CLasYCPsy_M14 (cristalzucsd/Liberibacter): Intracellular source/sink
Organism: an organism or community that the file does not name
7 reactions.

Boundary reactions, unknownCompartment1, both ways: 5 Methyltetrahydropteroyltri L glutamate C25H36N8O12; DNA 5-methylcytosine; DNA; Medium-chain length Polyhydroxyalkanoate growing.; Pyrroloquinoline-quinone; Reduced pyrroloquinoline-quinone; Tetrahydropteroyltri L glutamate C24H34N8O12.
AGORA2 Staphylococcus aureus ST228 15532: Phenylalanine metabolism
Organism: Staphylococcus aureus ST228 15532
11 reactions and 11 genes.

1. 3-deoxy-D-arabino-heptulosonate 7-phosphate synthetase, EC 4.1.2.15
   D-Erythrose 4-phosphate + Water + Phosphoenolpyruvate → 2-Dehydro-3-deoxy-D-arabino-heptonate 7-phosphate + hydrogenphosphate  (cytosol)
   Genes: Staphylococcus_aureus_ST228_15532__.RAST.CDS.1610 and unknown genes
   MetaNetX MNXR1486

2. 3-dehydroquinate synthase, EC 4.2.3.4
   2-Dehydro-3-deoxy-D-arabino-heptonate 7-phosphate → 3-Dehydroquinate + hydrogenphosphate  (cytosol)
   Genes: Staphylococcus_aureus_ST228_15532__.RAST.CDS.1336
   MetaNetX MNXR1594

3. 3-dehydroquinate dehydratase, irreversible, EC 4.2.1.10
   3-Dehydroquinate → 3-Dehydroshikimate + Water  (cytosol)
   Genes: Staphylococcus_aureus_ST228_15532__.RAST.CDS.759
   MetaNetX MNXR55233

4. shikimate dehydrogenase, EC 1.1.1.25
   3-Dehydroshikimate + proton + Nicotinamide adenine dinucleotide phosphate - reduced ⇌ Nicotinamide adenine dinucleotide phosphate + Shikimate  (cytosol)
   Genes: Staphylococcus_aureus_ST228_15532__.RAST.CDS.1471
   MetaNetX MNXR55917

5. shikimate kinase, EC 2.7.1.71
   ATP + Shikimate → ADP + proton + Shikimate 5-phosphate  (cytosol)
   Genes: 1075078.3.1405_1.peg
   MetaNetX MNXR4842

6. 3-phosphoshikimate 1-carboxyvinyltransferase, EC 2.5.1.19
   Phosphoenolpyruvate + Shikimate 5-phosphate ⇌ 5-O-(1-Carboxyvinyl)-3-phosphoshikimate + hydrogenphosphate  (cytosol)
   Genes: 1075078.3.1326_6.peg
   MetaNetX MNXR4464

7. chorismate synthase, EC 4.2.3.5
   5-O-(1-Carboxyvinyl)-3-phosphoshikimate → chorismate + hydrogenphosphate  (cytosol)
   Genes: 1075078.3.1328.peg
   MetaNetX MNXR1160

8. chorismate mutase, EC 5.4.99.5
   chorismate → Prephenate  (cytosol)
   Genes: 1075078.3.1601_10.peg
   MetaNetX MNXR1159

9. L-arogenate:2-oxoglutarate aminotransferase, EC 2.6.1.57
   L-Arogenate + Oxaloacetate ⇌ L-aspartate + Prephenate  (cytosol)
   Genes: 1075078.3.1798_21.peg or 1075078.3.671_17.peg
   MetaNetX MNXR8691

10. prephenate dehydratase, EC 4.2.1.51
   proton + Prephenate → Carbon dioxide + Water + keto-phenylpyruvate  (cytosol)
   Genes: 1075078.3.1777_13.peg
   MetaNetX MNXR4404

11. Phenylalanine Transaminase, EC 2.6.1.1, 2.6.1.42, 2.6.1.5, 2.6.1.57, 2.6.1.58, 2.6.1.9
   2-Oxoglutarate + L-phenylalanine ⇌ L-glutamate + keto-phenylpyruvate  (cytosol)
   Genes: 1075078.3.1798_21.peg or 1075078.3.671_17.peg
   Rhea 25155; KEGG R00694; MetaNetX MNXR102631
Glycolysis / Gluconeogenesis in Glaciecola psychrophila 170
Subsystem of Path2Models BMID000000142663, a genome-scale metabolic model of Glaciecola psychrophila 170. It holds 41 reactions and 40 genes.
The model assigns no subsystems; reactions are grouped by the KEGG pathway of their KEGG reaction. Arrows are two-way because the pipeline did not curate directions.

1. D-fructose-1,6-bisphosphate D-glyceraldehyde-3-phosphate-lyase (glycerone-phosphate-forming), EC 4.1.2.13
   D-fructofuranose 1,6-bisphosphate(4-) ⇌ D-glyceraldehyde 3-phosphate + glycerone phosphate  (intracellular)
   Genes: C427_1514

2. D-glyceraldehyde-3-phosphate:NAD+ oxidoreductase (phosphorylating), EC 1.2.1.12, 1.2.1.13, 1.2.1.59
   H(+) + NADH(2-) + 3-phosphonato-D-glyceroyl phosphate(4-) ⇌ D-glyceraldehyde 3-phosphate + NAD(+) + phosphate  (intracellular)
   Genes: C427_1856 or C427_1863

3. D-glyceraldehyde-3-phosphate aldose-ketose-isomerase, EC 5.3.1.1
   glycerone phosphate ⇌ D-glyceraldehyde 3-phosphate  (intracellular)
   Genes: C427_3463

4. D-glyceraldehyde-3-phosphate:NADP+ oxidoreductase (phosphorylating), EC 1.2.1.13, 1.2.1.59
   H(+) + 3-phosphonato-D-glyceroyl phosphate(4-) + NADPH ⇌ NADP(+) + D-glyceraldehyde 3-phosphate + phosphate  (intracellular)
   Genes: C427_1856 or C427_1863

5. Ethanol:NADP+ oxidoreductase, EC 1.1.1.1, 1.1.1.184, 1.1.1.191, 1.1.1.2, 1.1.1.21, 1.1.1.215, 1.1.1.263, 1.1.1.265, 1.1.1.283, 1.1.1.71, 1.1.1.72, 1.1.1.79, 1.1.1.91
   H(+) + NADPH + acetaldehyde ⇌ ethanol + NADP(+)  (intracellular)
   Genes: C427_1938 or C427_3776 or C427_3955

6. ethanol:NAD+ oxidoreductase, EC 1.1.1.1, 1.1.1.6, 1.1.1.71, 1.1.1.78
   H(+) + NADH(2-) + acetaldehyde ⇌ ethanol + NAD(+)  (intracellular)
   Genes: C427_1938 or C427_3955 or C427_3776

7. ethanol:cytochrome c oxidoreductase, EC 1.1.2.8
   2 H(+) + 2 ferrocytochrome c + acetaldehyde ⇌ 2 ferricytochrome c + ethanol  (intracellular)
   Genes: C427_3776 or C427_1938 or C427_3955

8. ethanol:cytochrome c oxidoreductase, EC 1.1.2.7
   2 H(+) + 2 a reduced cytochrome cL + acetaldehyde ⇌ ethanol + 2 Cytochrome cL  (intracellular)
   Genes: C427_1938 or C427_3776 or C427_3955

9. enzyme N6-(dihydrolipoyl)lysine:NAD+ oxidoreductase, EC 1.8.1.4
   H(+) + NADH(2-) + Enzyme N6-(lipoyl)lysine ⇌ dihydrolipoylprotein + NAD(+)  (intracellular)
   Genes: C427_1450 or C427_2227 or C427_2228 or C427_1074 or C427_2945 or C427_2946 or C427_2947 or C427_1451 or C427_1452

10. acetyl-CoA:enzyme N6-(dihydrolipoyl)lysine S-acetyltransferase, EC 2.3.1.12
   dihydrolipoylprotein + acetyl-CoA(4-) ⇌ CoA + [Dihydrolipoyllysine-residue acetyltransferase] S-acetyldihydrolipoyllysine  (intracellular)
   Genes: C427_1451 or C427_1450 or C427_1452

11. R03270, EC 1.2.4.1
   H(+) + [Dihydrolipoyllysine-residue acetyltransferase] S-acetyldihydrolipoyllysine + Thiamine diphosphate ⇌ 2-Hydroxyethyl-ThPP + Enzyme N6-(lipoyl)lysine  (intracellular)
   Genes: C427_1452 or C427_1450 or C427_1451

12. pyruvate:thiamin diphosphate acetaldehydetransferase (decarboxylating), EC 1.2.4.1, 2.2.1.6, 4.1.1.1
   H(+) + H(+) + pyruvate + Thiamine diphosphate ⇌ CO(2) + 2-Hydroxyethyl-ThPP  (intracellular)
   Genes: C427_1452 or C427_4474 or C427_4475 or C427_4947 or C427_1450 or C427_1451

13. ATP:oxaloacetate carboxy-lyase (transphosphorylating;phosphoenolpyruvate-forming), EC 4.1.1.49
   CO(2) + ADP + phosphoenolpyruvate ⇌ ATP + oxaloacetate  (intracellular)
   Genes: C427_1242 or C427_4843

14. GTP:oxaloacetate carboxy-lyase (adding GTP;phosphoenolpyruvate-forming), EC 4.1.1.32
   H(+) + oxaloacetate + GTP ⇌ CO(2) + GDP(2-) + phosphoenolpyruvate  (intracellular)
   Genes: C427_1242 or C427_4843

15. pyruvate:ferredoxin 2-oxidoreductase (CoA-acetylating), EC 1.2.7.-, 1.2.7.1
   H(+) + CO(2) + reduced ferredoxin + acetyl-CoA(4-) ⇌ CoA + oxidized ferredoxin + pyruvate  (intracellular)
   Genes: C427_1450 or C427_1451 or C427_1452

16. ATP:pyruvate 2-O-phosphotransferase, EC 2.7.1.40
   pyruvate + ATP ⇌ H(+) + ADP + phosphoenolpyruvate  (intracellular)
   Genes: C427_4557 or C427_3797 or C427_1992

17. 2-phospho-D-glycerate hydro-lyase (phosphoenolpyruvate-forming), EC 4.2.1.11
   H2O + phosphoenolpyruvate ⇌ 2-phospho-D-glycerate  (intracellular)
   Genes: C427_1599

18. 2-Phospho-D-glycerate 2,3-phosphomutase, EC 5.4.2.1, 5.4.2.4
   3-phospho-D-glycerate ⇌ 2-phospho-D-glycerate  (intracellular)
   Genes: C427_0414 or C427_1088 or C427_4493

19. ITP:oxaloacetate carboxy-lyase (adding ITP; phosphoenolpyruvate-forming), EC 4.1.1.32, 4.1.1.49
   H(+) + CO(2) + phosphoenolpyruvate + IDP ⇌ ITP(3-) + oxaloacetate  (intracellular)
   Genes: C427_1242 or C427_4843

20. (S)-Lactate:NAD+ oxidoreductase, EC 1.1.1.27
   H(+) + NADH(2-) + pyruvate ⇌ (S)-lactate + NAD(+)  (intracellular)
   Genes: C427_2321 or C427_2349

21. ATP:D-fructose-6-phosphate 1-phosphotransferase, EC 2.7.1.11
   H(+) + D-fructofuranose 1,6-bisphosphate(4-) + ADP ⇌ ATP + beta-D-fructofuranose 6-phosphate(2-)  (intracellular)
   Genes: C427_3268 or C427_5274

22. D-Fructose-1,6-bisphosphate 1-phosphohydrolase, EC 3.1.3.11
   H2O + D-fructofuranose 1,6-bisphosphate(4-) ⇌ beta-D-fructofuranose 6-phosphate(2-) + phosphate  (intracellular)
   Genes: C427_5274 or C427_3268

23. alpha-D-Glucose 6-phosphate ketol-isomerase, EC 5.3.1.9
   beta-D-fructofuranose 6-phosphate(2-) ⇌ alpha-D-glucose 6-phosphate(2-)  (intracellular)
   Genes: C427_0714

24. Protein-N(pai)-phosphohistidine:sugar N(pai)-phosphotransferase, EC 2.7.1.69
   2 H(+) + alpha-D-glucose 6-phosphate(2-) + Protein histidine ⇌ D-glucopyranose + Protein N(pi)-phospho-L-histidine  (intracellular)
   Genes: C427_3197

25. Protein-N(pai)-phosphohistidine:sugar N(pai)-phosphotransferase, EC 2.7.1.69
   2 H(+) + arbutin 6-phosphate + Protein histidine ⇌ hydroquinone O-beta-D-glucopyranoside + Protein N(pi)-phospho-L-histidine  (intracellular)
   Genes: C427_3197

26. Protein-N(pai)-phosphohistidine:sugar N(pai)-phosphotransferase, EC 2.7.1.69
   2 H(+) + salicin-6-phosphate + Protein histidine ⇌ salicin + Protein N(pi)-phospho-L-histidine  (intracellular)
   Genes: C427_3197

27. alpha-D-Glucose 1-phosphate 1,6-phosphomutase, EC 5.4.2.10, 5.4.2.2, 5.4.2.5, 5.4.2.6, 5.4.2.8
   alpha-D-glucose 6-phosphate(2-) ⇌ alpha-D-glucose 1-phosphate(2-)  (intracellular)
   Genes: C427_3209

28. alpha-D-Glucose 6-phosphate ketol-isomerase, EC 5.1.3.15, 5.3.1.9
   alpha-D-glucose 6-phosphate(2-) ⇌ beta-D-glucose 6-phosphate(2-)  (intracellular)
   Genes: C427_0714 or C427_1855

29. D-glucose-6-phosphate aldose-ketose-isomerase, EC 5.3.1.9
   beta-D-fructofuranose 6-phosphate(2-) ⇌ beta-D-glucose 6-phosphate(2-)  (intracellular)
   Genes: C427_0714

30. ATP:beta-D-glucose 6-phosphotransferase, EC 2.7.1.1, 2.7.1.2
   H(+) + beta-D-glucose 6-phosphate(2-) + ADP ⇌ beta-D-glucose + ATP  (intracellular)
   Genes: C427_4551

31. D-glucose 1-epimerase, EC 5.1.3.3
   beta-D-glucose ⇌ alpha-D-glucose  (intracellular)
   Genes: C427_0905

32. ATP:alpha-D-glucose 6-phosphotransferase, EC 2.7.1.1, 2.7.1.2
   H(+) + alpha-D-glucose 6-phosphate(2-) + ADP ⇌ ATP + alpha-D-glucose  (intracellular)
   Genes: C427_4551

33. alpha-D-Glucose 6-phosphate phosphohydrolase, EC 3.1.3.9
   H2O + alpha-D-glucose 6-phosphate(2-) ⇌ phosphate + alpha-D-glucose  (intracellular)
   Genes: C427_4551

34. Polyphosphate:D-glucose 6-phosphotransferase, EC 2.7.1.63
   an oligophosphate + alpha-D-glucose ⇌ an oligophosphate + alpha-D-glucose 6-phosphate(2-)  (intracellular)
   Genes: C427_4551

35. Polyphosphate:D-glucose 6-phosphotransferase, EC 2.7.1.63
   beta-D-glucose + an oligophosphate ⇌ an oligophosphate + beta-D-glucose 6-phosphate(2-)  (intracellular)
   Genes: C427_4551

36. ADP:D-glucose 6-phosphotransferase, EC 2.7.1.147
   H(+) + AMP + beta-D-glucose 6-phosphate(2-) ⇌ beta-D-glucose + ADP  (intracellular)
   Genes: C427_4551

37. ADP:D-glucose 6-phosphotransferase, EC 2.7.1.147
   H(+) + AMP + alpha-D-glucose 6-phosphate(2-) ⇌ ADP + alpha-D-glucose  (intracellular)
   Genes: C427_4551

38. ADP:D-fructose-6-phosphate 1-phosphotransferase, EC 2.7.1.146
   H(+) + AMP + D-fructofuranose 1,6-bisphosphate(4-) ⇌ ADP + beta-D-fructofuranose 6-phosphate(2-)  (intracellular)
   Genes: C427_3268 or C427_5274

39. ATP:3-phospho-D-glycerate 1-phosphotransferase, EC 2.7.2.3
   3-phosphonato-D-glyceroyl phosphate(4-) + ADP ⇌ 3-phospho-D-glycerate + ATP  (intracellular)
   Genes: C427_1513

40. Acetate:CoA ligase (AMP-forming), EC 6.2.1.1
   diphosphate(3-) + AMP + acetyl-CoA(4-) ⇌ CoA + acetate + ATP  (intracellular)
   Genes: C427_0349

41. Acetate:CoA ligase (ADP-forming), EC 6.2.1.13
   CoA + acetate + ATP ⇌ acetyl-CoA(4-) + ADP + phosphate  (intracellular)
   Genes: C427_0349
☆ ☆ ☆ ☆ ☆ ☆ ☆
The word "phosphomutase": say how many lines of the records hold it, and give nothing but the number.

2